Маленький Насреддин был сердит на бухарских жителей за их жестокосердие к старухе, — поэтому Большой Бухарец и представился ему таким отвратительным. Но гнев — плохой советник беспристрастия; в этом представлении было, конечно, мало справедливого, ибо настоящие бухарцы в огромном большинстве были хорошие, добрые люди. Они отказывали старухе в помощи вовсе не из утробного себялюбия, а скорее потому, что не умели разглядеть за её внешним безобразием всей глубины её страдания; если бы разглядели, то помогали бы сами, без принуждения со стороны; им просто не хватало глубокомыслия. Но мальчику раздумывать об этом было некогда: он готовился к схватке с Большим Бухарцем, следовательно, заранее проникался презрением и гневом к нему, как это бывает всегда, во всякой борьбе.

Исследуя щит Большого Бухарца, маленький Насреддин весьма быстро нашёл в нём зияющую брешь. Она состояла в том, что Большой Бухарец был, помимо всего прочего, суетно любопытен и необычайно падок на всякие чужеземные диковины.

Сюда, в эту брешь, и следовало направить удар.

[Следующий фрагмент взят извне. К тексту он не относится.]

## Genes
- Wnt2 (130877560): wingless-type MMTV integration site family, member 2 [K00182]
- Wnt2b (130889419): wingless-type MMTV integration site family, member 2 [K00182]
- Wnt4 (130884444): wingless-type MMTV integration site family, member 4 [K00408]
- Wnt5a (130874800): wingless-type MMTV integration site family, member 5 [K00444]
- Wnt5b (130881966): wingless-type MMTV integration site family, member 5 [K00444]
- Wnt6 (130865020): wingless-type MMTV integration site family, member 6 [K00445]
- Wnt7b (130888678): wingless-type MMTV integration site family, member 7 [K00572]
- Wnt7a (130889282): wingless-type MMTV integration site family, member 7 [K00572]
- Pik3ca (130865845): phosphatidylinositol-4,5-bisphosphate 3-kinase catalytic subunit alpha/beta/delta [K00922; EC 2.7.1.153]
- Pik3cb (130873443): phosphatidylinositol-4,5-bisphosphate 3-kinase catalytic subunit alpha/beta/delta [K00922; EC 2.7.1.153]
- Pik3cd (130883854): phosphatidylinositol-4,5-bisphosphate 3-kinase catalytic subunit alpha/beta/delta [K00922; EC 2.7.1.153]
- Wnt10a (130870135): wingless-type MMTV integration site family, member 10 [K01357]
- Wnt10b (130888752): wingless-type MMTV integration site family, member 10 [K01357]
- Wnt11 (130865277): wingless-type MMTV integration site family, member 11 [K01384]
- Wnt16 (130886259): wingless-type MMTV integration site family, member 16 [K01558]
- Apc2 (130875662): adenomatosis polyposis coli protein [K02085]
- Apc (130886816): adenomatosis polyposis coli protein [K02085]
- Ctnnb1 (130873966): catenin beta 1 [K02105]
- Axin1 (130878159): axin 1 [K02157]
- Bax (130868963): apoptosis regulator BAX [K02159]
- Bcl2 (130874323): apoptosis regulator Bcl-2 [K02161]
- Cdk2 (130866345): cyclin-dependent kinase 2 [K02206; EC 2.7.11.22]
- Fzd2 (130878725): frizzled 2 [K02235]
- Fzd3 (130884651): frizzled 3 [K02329]
- Dvl3 (130871484): segment polarity protein dishevelled [K02353]
- Dvl2 (130876988): segment polarity protein dishevelled [K02353]
- Dvl1 (130883348): segment polarity protein dishevelled [K02353]
- Fzd4 (130865300): frizzled 4 [K02354]
- Fzd8 (130863771): frizzled 5/8 [K02375]
- Fzd5 (130870092): frizzled 5/8 [K02375]
- Fzd6 (130889110): frizzled 6 [K02376]
- Fzd1 (130867061): frizzled 1/7 [K02432]
- Fzd7 (130867076): frizzled 1/7 [K02432]
- Tcf7 (130877513): transcription factor 7 [K02620]
- Pik3r2 (130862594): phosphoinositide-3-kinase regulatory subunit alpha/beta/delta [K02649]
- Pik3r3 (130883455): phosphoinositide-3-kinase regulatory subunit alpha/beta/delta [K02649]
- Pik3r1 (130887180): phosphoinositide-3-kinase regulatory subunit alpha/beta/delta [K02649]
- Hras (130879458): GTPase HRas [K02833]
- Fzd9 (130871554): frizzled 9/10 [K02842]
- Fzd10 (130871682): frizzled 9/10 [K02842]
- Lrp6 (130870161): low density lipoprotein receptor-related protein 5/6 [K03068]
- Lrp5 (130879779): low density lipoprotein receptor-related protein 5/6 [K03068]
- Gsk3b (130871057): glycogen synthase kinase 3 beta [K03083; EC 2.7.11.26]
- Frat2 (130879625): frequently rearranged in advanced T-cell lymphomas 2 [K03096]
- Sos2 (130882494): son of sevenless [K03099]
- Sos1 (130889027): son of sevenless [K03099]
- Wnt1 (130889117): wingless-type MMTV integration site family, member 1 [K03209]
- Polk (130887596): DNA polymerase kappa [K03511; EC 2.7.7.7]
- Egf (130889359): epidermal growth factor [K04357]
- Fgf20 (130863005): fibroblast growth factor [K04358]
- Fgf16 (130868064): fibroblast growth factor [K04358]
- Fgf5 (130876058): fibroblast growth factor [K04358]
- Fgf22 (130876225): fibroblast growth factor [K04358]
- Fgf18 (130877869): fibroblast growth factor [K04358]
- Fgf8 (130880149): fibroblast growth factor [K04358]
- Fgf4 (130880733): fibroblast growth factor [K04358]
- Fgf3 (130880793): fibroblast growth factor [K04358]
- Fgf7 (130881176): fibroblast growth factor [K04358]
- Fgf17 (130884835): fibroblast growth factor [K04358]
- Fgf9 (130885127): fibroblast growth factor [K04358]
- Fgf6 (130887433): fibroblast growth factor [K04358]
- Fgf10 (130887577): fibroblast growth factor [K04358]
- Egfr (130875410): epidermal growth factor receptor [K04361; EC 2.7.10.1]
- Grb2 (130878630): growth factor receptor-bound protein 2 [K04364]
- Braf (130870539): B-Raf proto-oncogene serine/threonine-protein kinase [K04365; EC 2.7.11.1]
- Raf1 (130886275): RAF proto-oncogene serine/threonine-protein kinase [K04366; EC 2.7.11.1]
- Map2k1 (130872680): mitogen-activated protein kinase kinase 1 [K04368; EC 2.7.12.2]
- Mapk1 (130870805): mitogen-activated protein kinase 1/3 [K04371; EC 2.7.11.24]
- Mapk3 (130879475): mitogen-activated protein kinase 1/3 [K04371; EC 2.7.11.24]
- Myc (130888735): Myc proto-oncogene protein [K04377]
- Axin2 (130877142): axin 2 [K04385]
- Tgfbr2 (130873049): TGF-beta receptor type-2 [K04388; EC 2.7.11.30]
- 130875969: growth arrest and DNA-damage-inducible protein [K04402]
- 130875973: growth arrest and DNA-damage-inducible protein [K04402]
- Gadd45a (130878109): growth arrest and DNA-damage-inducible protein [K04402]
- Gadd45g (130885943): growth arrest and DNA-damage-inducible protein [K04402]
- Tp53 (130878343): tumor protein p53 [K04451]
- Akt2 (130862153): RAC serine/threonine-protein kinase [K04456; EC 2.7.11.1]
- Akt3 (130874822): RAC serine/threonine-protein kinase [K04456; EC 2.7.11.1]
- Akt1 (130882484): RAC serine/threonine-protein kinase [K04456; EC 2.7.11.1]
- Tcf7l2 (130879157): transcription factor 7-like 2 [K04491]
- Lef1 (130889496): lymphoid enhancer-binding factor 1 [K04492]
- 130874603: mothers against decapentaplegic homolog 2 [K04500]
- Smad2 (130886841): mothers against decapentaplegic homolog 2 [K04500]
- Smad4 (130886557): mothers against decapentaplegic homolog 4 [K04501]
- Ccnd1 (130880652): G1/S-specific cyclin-D1 [K04503]
- Tgfbr1 (130887801): TGF-beta receptor type-1 [K04674; EC 2.7.11.30]
- 130883717: cyclin-dependent kinase inhibitor 2B [K04685]
- Rps6kb1 (130878450): ribosomal protein S6 kinase beta [K04688; EC 2.7.11.1]
- Rps6kb2 (130879435): ribosomal protein S6 kinase beta [K04688; EC 2.7.11.1]
- Erbb2 (130877361): receptor tyrosine-protein kinase erbB-2 [K05083; EC 2.7.10.1]
- Fgfr2 (130879276): fibroblast growth factor receptor 2 [K05093; EC 2.7.10.1]
- Met (130873377): proto-oncogene tyrosine-protein kinase Met [K05099; EC 2.7.10.1]
- Hgf (130866901): hepatocyte growth factor [K05460]
- 130866804: ATP-binding cassette, subfamily B (MDR/TAP), member 1 [K05658; EC 7.6.2.2]
- Abcb1 (130867040): ATP-binding cassette, subfamily B (MDR/TAP), member 1 [K05658; EC 7.6.2.2]
- Cdh1 (130863756): cadherin 1, type 1, E-cadherin [K05689]
- Ctnna3 (130861831): catenin alpha [K05691]
- Ctnna2 (130872743): catenin alpha [K05691]
- Ctnna1 (130886500): catenin alpha [K05691]
- Shc1 (130889391): SHC-transforming protein 1 [K06279]
- Rb1 (130884647): retinoblastoma-associated protein [K06618]
- E2f3 (130886126): transcription factor E2F3 [K06620]
- Cdkn1b (130885751): cyclin-dependent kinase inhibitor 1B [K06624]
- Cdkn1a (130861908): cyclin-dependent kinase inhibitor 1A [K06625]
- Ccne1 (130869709): G1/S-specific cyclin-E1 [K06626]
- 130876466: G1/S-specific cyclin-E1 [K06626]
- Ccne2 (130887759): G1/S-specific cyclin-E1 [K06626]
- Mtor (130883329): serine/threonine-protein kinase mTOR [K07203; EC 2.7.11.1]
- Kras (130872316): GTPase KRas [K07827]
- Nras (130889791): GTPase NRas [K07828]
- Rxra (130864641): retinoid X receptor alpha [K08524]
- Rxrg (130874449): retinoid X receptor gamma [K08526]
- Rarb (130874626): retinoic acid receptor beta [K08528]
- Mlh1 (130872833): DNA mismatch repair protein MLH1 [K08734]
- Araf (130867974): A-Raf proto-oncogene serine/threonine-protein kinase [K08845; EC 2.7.11.1]
- Csnk1a1 (130886454): casein kinase 1, alpha [K08957; EC 2.7.11.1]
- E2f2 (130883296): transcription factor E2F2 [K09389]
- 130863381: GRB2-associated-binding protein 1 [K09593]
- Gab1 (130863725): GRB2-associated-binding protein 1 [K09593]
- Jup (130878304): junction plakoglobin [K10056]
- Ddb2 (130881215): DNA damage-binding protein 2 [K10140]
- 130863051: telomerase reverse transcriptase [K11126; EC 2.7.7.49]
- Shh (130875455): sonic hedgehog [K11988]
- Tgfb1 (130870486): transforming growth factor beta-1 [K13375]
- Tgfb2 (130874758): transforming growth factor beta-2 [K13376]
- Tgfb3 (130882534): transforming growth factor beta-3 [K13377]
- Bak1 (130862445): Bcl-2 homologous antagonist/killer [K14021]
- Shc2 (130875808): SHC-transforming protein 2 [K17447]
- Shc3 (130886139): SHC-transforming protein 3 [K17448]
- Shc4 (130881688): SHC-transforming protein 4 [K17449]
- E2f1 (130881476): transcription factor E2F1 [K17454]
- Fgf1 (130886703): fibroblast growth factor 1 [K18496]
- Fgf23 (130869373): fibroblast growth factor 23 [K22428]
- Smad3 (130872473): mothers against decapentaplegic homolog 3 [K23605]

На другое утро маленький Насреддин был опять у караван-сарая. Распалённый своими хитроумными замыслами, он прибежал слишком рано: старухи ещё не было. Пришлось ждать не менее получаса. Мальчик вконец извёлся, бегая вокруг караван-сарая и высматривая старуху на всех четырёх дорогах, сходившихся здесь. Раннее солнце не жгло, воздух был ясен и лёгок, затенённые места ещё хранили пахучую свежесть ночи, обильно увлажнённая поливальщиками земля только начинала дышать тёплым паром. Но изразцовые шапки минаретов уже блестели нестерпимо для глаз, как бы плавясь, прозрачная синева над ними уже забилась, текуче дрожала, предвещая день, полный тяжкого зноя. И с каждой минутой возрастал, усиливался вокруг хриплый, клокочущий рёв базара, уже наполнял собою весь город от края до края, поднимался вместе с пылью вверх, сотрясая чертоги аллаха, глуша небесные ангельские хоры. Это был голос Большого Бухарца, его урчание над медовой лепёшкой.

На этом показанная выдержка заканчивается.